__DIRECTIONS FOR THIS TASK__
Using the records below, write out again exactly the lines that begin at the line containing "- CRYBB2 (crystallin beta B2)" and end at the line containing "- ACAA1 (acetyl-CoA acyltransferase 1)", and no other lines.

__Collection entries__

::::::

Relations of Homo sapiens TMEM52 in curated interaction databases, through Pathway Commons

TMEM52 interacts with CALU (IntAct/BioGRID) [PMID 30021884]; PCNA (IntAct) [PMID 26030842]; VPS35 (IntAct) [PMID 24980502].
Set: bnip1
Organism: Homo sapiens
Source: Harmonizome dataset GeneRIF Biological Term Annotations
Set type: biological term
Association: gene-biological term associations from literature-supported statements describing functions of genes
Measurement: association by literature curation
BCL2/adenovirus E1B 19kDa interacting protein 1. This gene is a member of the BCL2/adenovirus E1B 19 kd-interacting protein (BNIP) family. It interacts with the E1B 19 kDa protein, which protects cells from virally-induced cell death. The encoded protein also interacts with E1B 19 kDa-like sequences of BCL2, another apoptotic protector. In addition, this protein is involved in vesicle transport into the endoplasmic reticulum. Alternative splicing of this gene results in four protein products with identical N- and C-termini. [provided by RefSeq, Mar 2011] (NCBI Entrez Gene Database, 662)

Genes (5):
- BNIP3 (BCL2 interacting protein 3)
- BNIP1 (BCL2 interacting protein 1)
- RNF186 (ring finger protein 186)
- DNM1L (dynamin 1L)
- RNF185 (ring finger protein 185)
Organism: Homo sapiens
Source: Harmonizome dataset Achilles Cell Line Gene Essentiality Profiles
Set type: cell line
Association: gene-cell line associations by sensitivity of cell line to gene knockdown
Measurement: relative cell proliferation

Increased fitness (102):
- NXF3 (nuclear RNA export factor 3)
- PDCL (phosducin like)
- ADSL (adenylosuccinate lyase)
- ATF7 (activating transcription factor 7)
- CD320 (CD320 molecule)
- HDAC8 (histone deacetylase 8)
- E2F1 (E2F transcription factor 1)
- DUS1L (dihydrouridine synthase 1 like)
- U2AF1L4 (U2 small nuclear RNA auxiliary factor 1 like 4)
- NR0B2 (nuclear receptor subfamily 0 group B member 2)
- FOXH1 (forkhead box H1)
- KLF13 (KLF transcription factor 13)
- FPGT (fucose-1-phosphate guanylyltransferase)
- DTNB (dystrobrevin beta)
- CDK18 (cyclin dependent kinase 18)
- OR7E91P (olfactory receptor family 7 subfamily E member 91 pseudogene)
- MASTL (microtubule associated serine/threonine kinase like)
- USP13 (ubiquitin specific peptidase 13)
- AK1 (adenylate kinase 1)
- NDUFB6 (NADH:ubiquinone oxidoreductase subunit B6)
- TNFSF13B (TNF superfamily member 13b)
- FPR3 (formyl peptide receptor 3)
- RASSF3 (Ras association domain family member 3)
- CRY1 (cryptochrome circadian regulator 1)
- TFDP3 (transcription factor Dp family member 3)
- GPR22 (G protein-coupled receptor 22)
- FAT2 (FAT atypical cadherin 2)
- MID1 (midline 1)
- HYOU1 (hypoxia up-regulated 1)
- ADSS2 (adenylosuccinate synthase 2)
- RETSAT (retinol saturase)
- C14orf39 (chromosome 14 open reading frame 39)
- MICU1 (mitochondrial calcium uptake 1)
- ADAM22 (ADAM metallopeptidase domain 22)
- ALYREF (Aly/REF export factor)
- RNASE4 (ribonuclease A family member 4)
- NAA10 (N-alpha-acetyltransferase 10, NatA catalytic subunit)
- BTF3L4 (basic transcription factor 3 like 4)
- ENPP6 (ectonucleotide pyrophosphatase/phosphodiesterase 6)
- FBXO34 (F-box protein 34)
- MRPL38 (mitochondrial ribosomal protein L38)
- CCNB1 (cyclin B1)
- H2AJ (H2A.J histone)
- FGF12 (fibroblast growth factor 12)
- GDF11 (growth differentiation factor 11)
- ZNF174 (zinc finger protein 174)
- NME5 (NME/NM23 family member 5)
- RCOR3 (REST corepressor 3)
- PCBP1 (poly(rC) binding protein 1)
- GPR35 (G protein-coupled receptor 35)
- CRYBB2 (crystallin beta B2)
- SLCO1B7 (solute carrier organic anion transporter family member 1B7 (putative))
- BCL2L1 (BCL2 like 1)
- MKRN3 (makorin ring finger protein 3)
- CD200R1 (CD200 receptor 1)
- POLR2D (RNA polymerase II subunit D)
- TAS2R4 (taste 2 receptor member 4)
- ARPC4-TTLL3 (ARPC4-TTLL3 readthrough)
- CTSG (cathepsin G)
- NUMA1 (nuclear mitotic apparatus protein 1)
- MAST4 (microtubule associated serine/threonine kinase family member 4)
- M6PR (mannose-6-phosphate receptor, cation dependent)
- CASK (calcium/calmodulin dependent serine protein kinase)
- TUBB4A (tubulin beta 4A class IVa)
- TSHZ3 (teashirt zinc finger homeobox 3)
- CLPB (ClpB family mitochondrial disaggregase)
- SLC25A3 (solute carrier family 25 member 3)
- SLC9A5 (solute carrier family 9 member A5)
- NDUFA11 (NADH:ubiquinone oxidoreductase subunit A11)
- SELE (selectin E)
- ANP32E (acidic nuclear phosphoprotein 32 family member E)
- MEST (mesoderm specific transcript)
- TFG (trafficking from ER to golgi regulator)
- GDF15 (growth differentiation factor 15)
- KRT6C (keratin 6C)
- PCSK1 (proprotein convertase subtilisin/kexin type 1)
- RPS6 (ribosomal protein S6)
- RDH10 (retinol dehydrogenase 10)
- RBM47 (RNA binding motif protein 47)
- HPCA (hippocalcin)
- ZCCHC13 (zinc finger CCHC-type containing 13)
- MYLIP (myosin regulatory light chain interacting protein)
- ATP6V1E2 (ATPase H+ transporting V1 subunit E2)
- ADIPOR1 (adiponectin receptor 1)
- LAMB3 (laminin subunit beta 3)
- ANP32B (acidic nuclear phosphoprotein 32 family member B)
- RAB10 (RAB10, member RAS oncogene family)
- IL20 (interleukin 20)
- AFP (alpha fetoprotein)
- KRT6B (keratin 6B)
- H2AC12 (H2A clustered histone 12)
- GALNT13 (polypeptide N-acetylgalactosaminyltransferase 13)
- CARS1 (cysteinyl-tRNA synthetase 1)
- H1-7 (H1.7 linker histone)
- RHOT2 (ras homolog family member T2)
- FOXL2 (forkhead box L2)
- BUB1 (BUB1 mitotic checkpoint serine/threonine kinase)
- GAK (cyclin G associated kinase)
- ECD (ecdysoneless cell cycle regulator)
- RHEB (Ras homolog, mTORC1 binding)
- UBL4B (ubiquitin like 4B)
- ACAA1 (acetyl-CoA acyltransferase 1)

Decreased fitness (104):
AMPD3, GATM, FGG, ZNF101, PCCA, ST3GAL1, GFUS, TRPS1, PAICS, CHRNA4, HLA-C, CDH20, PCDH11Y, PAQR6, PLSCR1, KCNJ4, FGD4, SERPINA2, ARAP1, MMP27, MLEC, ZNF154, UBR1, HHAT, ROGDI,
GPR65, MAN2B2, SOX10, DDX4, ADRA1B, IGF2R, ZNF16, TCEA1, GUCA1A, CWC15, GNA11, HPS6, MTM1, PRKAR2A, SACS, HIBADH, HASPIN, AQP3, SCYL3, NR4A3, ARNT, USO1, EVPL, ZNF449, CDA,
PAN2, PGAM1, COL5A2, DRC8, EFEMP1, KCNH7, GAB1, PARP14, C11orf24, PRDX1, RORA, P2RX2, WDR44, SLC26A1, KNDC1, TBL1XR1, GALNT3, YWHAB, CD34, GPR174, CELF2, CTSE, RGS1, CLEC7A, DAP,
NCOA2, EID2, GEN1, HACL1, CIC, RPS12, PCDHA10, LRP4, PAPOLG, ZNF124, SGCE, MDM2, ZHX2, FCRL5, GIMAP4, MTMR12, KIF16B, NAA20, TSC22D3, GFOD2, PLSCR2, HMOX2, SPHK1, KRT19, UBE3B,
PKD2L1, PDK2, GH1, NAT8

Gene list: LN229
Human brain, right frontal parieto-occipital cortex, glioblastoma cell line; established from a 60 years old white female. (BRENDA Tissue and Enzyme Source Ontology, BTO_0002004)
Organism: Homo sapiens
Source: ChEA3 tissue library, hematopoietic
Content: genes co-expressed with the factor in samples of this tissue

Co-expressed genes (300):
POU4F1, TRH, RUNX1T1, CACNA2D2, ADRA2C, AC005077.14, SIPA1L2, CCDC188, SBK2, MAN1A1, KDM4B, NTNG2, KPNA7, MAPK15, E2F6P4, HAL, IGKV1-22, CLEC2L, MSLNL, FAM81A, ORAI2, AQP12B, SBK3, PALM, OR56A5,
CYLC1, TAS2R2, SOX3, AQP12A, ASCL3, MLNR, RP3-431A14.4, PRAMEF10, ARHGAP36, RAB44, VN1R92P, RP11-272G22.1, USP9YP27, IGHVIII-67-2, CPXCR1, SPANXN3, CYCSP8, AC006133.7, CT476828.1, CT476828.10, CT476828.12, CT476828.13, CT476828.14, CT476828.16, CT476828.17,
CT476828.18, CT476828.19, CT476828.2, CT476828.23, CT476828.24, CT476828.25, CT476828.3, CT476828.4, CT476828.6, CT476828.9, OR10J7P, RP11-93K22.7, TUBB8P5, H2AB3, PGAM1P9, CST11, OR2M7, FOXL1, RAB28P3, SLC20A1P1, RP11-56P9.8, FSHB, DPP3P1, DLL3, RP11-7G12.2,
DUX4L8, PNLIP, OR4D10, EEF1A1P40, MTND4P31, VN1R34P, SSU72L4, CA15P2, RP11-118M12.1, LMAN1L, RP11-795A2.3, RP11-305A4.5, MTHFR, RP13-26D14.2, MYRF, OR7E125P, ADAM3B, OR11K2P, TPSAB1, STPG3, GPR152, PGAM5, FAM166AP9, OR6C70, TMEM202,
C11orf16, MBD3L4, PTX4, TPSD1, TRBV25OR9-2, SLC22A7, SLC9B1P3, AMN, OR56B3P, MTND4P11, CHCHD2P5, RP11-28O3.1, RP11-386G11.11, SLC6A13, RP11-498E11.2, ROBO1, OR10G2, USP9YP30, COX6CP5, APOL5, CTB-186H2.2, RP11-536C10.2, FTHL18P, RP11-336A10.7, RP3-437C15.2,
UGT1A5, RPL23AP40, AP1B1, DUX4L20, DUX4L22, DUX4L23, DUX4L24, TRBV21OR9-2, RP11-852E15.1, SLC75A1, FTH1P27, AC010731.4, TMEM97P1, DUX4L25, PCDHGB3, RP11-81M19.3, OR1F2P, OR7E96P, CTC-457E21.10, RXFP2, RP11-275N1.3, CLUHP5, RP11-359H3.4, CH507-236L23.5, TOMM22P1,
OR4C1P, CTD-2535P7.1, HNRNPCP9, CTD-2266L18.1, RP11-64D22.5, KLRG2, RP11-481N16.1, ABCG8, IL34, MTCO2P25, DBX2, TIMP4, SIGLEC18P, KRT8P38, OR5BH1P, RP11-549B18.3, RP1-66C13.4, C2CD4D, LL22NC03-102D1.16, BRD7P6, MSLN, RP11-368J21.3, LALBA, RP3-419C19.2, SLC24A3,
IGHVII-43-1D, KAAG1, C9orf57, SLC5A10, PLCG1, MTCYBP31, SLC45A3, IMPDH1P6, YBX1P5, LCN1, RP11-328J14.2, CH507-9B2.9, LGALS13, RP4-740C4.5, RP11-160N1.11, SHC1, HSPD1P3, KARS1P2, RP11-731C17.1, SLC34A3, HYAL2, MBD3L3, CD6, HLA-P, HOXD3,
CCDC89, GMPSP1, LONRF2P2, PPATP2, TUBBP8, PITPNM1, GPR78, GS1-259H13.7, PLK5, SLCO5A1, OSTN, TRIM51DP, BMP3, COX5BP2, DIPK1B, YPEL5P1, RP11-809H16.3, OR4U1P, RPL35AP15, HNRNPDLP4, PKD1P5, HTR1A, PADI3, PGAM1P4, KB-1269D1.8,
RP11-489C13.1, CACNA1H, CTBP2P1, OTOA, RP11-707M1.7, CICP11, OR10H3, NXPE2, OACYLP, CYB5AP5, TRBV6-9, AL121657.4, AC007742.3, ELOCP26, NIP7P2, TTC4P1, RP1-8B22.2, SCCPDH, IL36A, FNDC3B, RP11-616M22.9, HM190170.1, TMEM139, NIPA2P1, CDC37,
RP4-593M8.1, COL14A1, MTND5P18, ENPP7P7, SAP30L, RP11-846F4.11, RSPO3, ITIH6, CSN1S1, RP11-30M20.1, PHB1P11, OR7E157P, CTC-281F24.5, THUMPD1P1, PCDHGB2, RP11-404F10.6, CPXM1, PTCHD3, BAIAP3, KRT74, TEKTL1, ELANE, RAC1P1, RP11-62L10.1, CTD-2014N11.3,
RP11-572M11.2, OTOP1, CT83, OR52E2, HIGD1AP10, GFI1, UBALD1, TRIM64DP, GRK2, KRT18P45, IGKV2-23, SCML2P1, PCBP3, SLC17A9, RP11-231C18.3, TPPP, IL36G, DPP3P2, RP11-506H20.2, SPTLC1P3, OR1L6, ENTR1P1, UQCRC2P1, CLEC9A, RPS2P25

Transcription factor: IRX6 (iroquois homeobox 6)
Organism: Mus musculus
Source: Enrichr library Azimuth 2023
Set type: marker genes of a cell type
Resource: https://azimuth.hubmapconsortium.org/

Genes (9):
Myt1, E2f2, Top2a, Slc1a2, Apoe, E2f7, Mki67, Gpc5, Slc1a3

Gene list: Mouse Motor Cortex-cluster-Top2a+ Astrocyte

::::::

__WRITTEN RESPONSE__
- CRYBB2 (crystallin beta B2)
- SLCO1B7 (solute carrier organic anion transporter family member 1B7 (putative))
- BCL2L1 (BCL2 like 1)
- MKRN3 (makorin ring finger protein 3)
- CD200R1 (CD200 receptor 1)
- POLR2D (RNA polymerase II subunit D)
- TAS2R4 (taste 2 receptor member 4)
- ARPC4-TTLL3 (ARPC4-TTLL3 readthrough)
- CTSG (cathepsin G)
- NUMA1 (nuclear mitotic apparatus protein 1)
- MAST4 (microtubule associated serine/threonine kinase family member 4)
- M6PR (mannose-6-phosphate receptor, cation dependent)
- CASK (calcium/calmodulin dependent serine protein kinase)
- TUBB4A (tubulin beta 4A class IVa)
- TSHZ3 (teashirt zinc finger homeobox 3)
- CLPB (ClpB family mitochondrial disaggregase)
- SLC25A3 (solute carrier family 25 member 3)
- SLC9A5 (solute carrier family 9 member A5)
- NDUFA11 (NADH:ubiquinone oxidoreductase subunit A11)
- SELE (selectin E)
- ANP32E (acidic nuclear phosphoprotein 32 family member E)
- MEST (mesoderm specific transcript)
- TFG (trafficking from ER to golgi regulator)
- GDF15 (growth differentiation factor 15)
- KRT6C (keratin 6C)
- PCSK1 (proprotein convertase subtilisin/kexin type 1)
- RPS6 (ribosomal protein S6)
- RDH10 (retinol dehydrogenase 10)
- RBM47 (RNA binding motif protein 47)
- HPCA (hippocalcin)
- ZCCHC13 (zinc finger CCHC-type containing 13)
- MYLIP (myosin regulatory light chain interacting protein)
- ATP6V1E2 (ATPase H+ transporting V1 subunit E2)
- ADIPOR1 (adiponectin receptor 1)
- LAMB3 (laminin subunit beta 3)
- ANP32B (acidic nuclear phosphoprotein 32 family member B)
- RAB10 (RAB10, member RAS oncogene family)
- IL20 (interleukin 20)
- AFP (alpha fetoprotein)
- KRT6B (keratin 6B)
- H2AC12 (H2A clustered histone 12)
- GALNT13 (polypeptide N-acetylgalactosaminyltransferase 13)
- CARS1 (cysteinyl-tRNA synthetase 1)
- H1-7 (H1.7 linker histone)
- RHOT2 (ras homolog family member T2)
- FOXL2 (forkhead box L2)
- BUB1 (BUB1 mitotic checkpoint serine/threonine kinase)
- GAK (cyclin G associated kinase)
- ECD (ecdysoneless cell cycle regulator)
- RHEB (Ras homolog, mTORC1 binding)
- UBL4B (ubiquitin like 4B)
- ACAA1 (acetyl-CoA acyltransferase 1)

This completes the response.